Doch obwohl es so scheint, als werde die Miliz innerhalb Syriens insgesamt zurückgedrängt, ist sie länderübergreifend gesehen alles andere als geschwächt: Vor allem Nordafrika ist zunehmend in den Fokus der Terroristen gerückt. So hat sich beispielsweise in Libyen die Zahl der Terrorkämpfer binnen einen Jahres offenbar verdoppelt.

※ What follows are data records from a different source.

Organism: Homo sapiens

Receptors in cell-cell communication lists:
1. PLXNA1 (Plexin-A1): listed by CellChatDB (via LIANA), CellChatDB v2, Cellinker (via LIANA), LIANA consensus, NicheNet v2; SEMA5 signalling; cell-cell contact; PMID 27533782
2. PLXNA3 (Plexin-A3): listed by CellChatDB (via LIANA), CellChatDB v2, Cellinker (via LIANA), LIANA consensus, NicheNet v2; SEMA5 signalling; cell-cell contact; PMID 27533782

Ligand: SEMA5B
Protein name: Semaphorin-5B
Reaction: NADH (MNXM10) + H(+) (MNXM1) + 16alpha-hydroxyestrone (MNXM3794) = 16alpha,17beta-estriol (MNXM2673) + NAD(+) (MNXM8)
Mass and charge balanced.
Compounds:
- NADH (MNXM10; chebi:57945), C21H27N7O14P2, charge -2, SMILES NC(=O)C1=CN([C@@H]2O[C@H](COP(=O)([O-])OP(=O)([O-])OC[C@H]3O[C@@H](N4C=NC5=C4N=CN=C5N)[C@H](O)[C@@H]3O)[C@@H](O)[C@H]2O)C=CC1
- H(+) (MNXM1; mnx:PROTON), H, charge 1, SMILES [H+]
- 16alpha-hydroxyestrone (MNXM3794; chebi:776), C18H22O3, charge 0, SMILES C[C@]12CC[C@@H]3C4=C(C=C(O)C=C4)CC[C@H]3[C@@H]1C[C@@H](O)C2=O
- 16alpha,17beta-estriol (MNXM2673; chebi:27974), C18H24O3, charge 0, SMILES C[C@]12CC[C@@H]3C4=C(C=C(O)C=C4)CC[C@H]3[C@@H]1C[C@@H](O)[C@@H]2O
- NAD(+) (MNXM8; chebi:57540), C21H26N7O14P2, charge -1, SMILES NC(=O)C1=CC=C[N+]([C@@H]2O[C@H](COP(=O)([O-])OP(=O)([O-])OC[C@H]3O[C@@H](N4C=NC5=C4N=CN=C5N)[C@H](O)[C@@H]3O)[C@@H](O)[C@H]2O)=C1

The same reaction in each source database:
- BiGG: Nicotinamide adenine dinucleotide + Estriol c = H+ + Nicotinamide adenine dinucleotide - reduced + 16alpha-Hydroxyestrone
- KEGG: Estriol + NAD+ <=> 16alpha-Hydroxyestrone + NADH + H+
- ModelSEED: NAD + Estriol = NADH + H+ + 16alpha-Hydroxyestrone
- VMH: h + Nicotinamide adenine dinucleotide - reduced + 16alpha-Hydroxyestrone => Nicotinamide adenine dinucleotide + estriol

Names: estriol:NAD+ 17-oxidoreductase; Estriol:NAD+ 17-oxidoreductase; R04681; 17beta-estradiol 17-dehydrogenase
EC numbers: 1.1.1.62 (17beta-estradiol 17-dehydrogenase)
Source identifiers: BiGG ESTR2r, KEGG R04681, ModelSEED rxn03200, VMH ESTR2r
MetaNetX MNXR109041
RHEA:34583: pentalenolactone D + 2-oxoglutarate + O2 = pentalenolactone E + succinate + CO2 + H2O

Left side:
- pentalenolactone D [pentalenolactone D(1−)]: CHEBI:70787; formula C15H19O4, charge -1; SMILES C[C@@H]1C(=O)OC[C@H]2C(C(=O)[O-])=C[C@@H]3CC(C)(C)C[C@]312
- 2-oxoglutarate [2-oxoglutarate(2−)]: CHEBI:16810; formula C5H4O5, charge -2; SMILES O=C([O-])CCC(=O)C(=O)[O-]
- O2 [dioxygen]: CHEBI:15379; formula O2, charge 0; SMILES O=O
Right side:
- pentalenolactone E [pentalenolactone E(1−)]: CHEBI:70788; formula C15H17O4, charge -1; SMILES C=C1C(=O)OC[C@H]2C(C(=O)[O-])=C[C@@H]3CC(C)(C)C[C@@]132
- succinate [succinate(2−)]: CHEBI:30031; formula C4H4O4, charge -2; SMILES O=C([O-])CCC(=O)[O-]
- CO2 [carbon dioxide]: CHEBI:16526; formula CO2, charge 0; SMILES O=C=O
- H2O [water]: CHEBI:15377; formula H2O, charge 0; SMILES O
Reaction SMILES (left to right): [H][C@@]12COC(=O)[C@@H](C)[C@@]13CC(C)(C)C[C@@]3([H])/C=C\2C(=O)[O-].O=C([O-])CCC(=O)C(=O)[O-].O=O>>[H][C@@]12COC(=O)C(=C)[C@@]13CC(C)(C)C[C@@]3([H])/C=C\2C(=O)[O-].O=C([O-])CCC(=O)[O-].O=C=O.[H]O[H]
Status: approved, chemically balanced.
Cross-references: MetaCyc RXN-12660; KEGG R10143
Comment: RHEA:34583 part of RHEA:34579.

Literature: PMID:21250661
Candidate Homo sapiens genes, from OCR of the figure and alias matching: CCR1, CD4, STAT3, THRIL, WDR5, HNRNPL, IFNG, AR

Caption: The functions of lncRNAs in autoimmune cells, T cells, B cells, macrophages, NK, and dendritic cells. (a) Lnc-DC expression is needed for differentiation of human monocytes into dendritic cells. Lnc-DC promotes STAT3 phosphorylation through inhibiting the action of Src homology region 2 domain-containing phosphatase-1 (SHP-1) []. (b) LincRNA-COX-2 is located in COX2 gene in mouse bone marrow-derived macrophages. It has extensive effects on inflammatory gene expression, repressing the transcription of anti-inflammatory genes in nonstimulated cells and promoting the expression of proinflammatory genes following Pam3Csk4 exposure via an interaction with hnRNP-A/B and A2/B1 []. (c) LincR-Ccr2-5′AS positively regulates the expression of genes involved in immunity particularly; lincR-Ccr2-5′AS regulates the transcription of several chemokine receptor genes in mouse, CD4+ TH2 cells, STAT-6 pathway []; (d) LincRNA (THRIL), as a key player in regulating the TNF-α and its expression was obviously lower during the acute phase of immune response. It was identified as an antisense lncRNA through a RNA-protein complex with hnRNPL and promotes TNF transcription []. (e) PACER is located upstream of the Cox2 transcriptional start site and is expressed in the antisense direction for innate immune response helping in gene expression, production of inflammatory mediators, and finally differentiation of monocytes/macrophages and dendritic cells []. (f) Chromatin modifier, for example, NeST, a lincRNA located downstream of Ifng which promotes the transcription of Ifng, WDR5, core submits of the MLL H3K4 methyltransferases, and facilitate the histone methylation at the Ifng locus, which promotes the transcription of Ifng in Th1 CD4+/CD8+ T cells. lncRNA also typically interacts with other transcripts and regulates miRNAs pathway, translation splicing, and RNA turnover []. LncRNAs characterized to regulate the abundance of genomically neighbouring (cis- and trans-acting) gene products [].
Paper: The Emerging Functions of Long Noncoding RNA in Immune Cells: Autoimmune Diseases. Keshav Raj Sigdel, et al. J Immunol Res. 2015;2015:848790. PMC4451983, F2
Pathway figure: Functions of lncRNAs in autoimmune cells, T cells, B cells, macrophages, NK, and dendritic cells
Compound: N6-(1,2-Dicarboxyethyl)-AMP
KEGG compound C03794
Also called: N6-(1,2-Dicarboxyethyl)AMP; Adenylosuccinate; Adenylosuccinic acid

## Properties
* Formula: C14H18N5O11P
* Exact mass: 463.0740
* Mol weight: 463.29

## Reactions
* N6-(1,2-Dicarboxyethyl)-AMP <=> Fumarate + AMP (R01083, EC 4.3.2.2)
* GTP + IMP + L-Aspartate <=> GDP + Orthophosphate + N6-(1,2-Dicarboxyethyl)-AMP (R01135, EC 6.3.4.4)

## Pathways
* Purine metabolism (map00230)
* Alanine, aspartate and glutamate metabolism (map00250)
* Metabolic pathways (map01100)
* Nucleotide metabolism (map01232)
* Biosynthesis of cofactors (map01240)

## Modules
* Adenine ribonucleotide biosynthesis, IMP => ADP,ATP (M00049)

## Cross-references
* CAS: 19046-78-7
* PubChem: 6543
* KNApSAcK: C00007229
* PDB-CCD: 2SA[PDBj]
* NIKKAJI: J37.503I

Noch schafft es der IS dort allerdings nicht, so schnell so viele Gebiete zu erobern, wie im noch stärker zerrissenen Syrien.

Was ist mit der zivilen Bevölkerung?

Zu Beginn des Waffenstillstands gingen Meldungen von Syrern um die Welt, die sich das erste Mal seit Monaten auf die Strasse wagten. Die Hoffnung auf ein bisschen Alltag scheint jedoch längst wieder zerstört.

Die UN-Sonderbeauftragte Staffan de Mistura sagte bei Friedensgesprächen in Genf, dass bei den aktuellen Kämpfen alle 25 Minuten ein Syrer getötet worden sei.

Die katastrophale humanitäre Lage werde zudem noch verschlimmert, da die Rückschritte der Friedensverhandlungen auch die Hilfslieferungen in belagerte Gebiete erschweren. Laut Informationen der Deutschen Presseagentur (dpa) hat das Welternährungsprogramm keinen Zugang zu rund einer Million Menschen.

Ausserdem wird laut UN-Nothilfe-Experte Jan Egeland keine andere Gruppe so unter Feuer genommen wie Ärzte und Sanitäter. Ein katastrophaler Monat stehe bevor.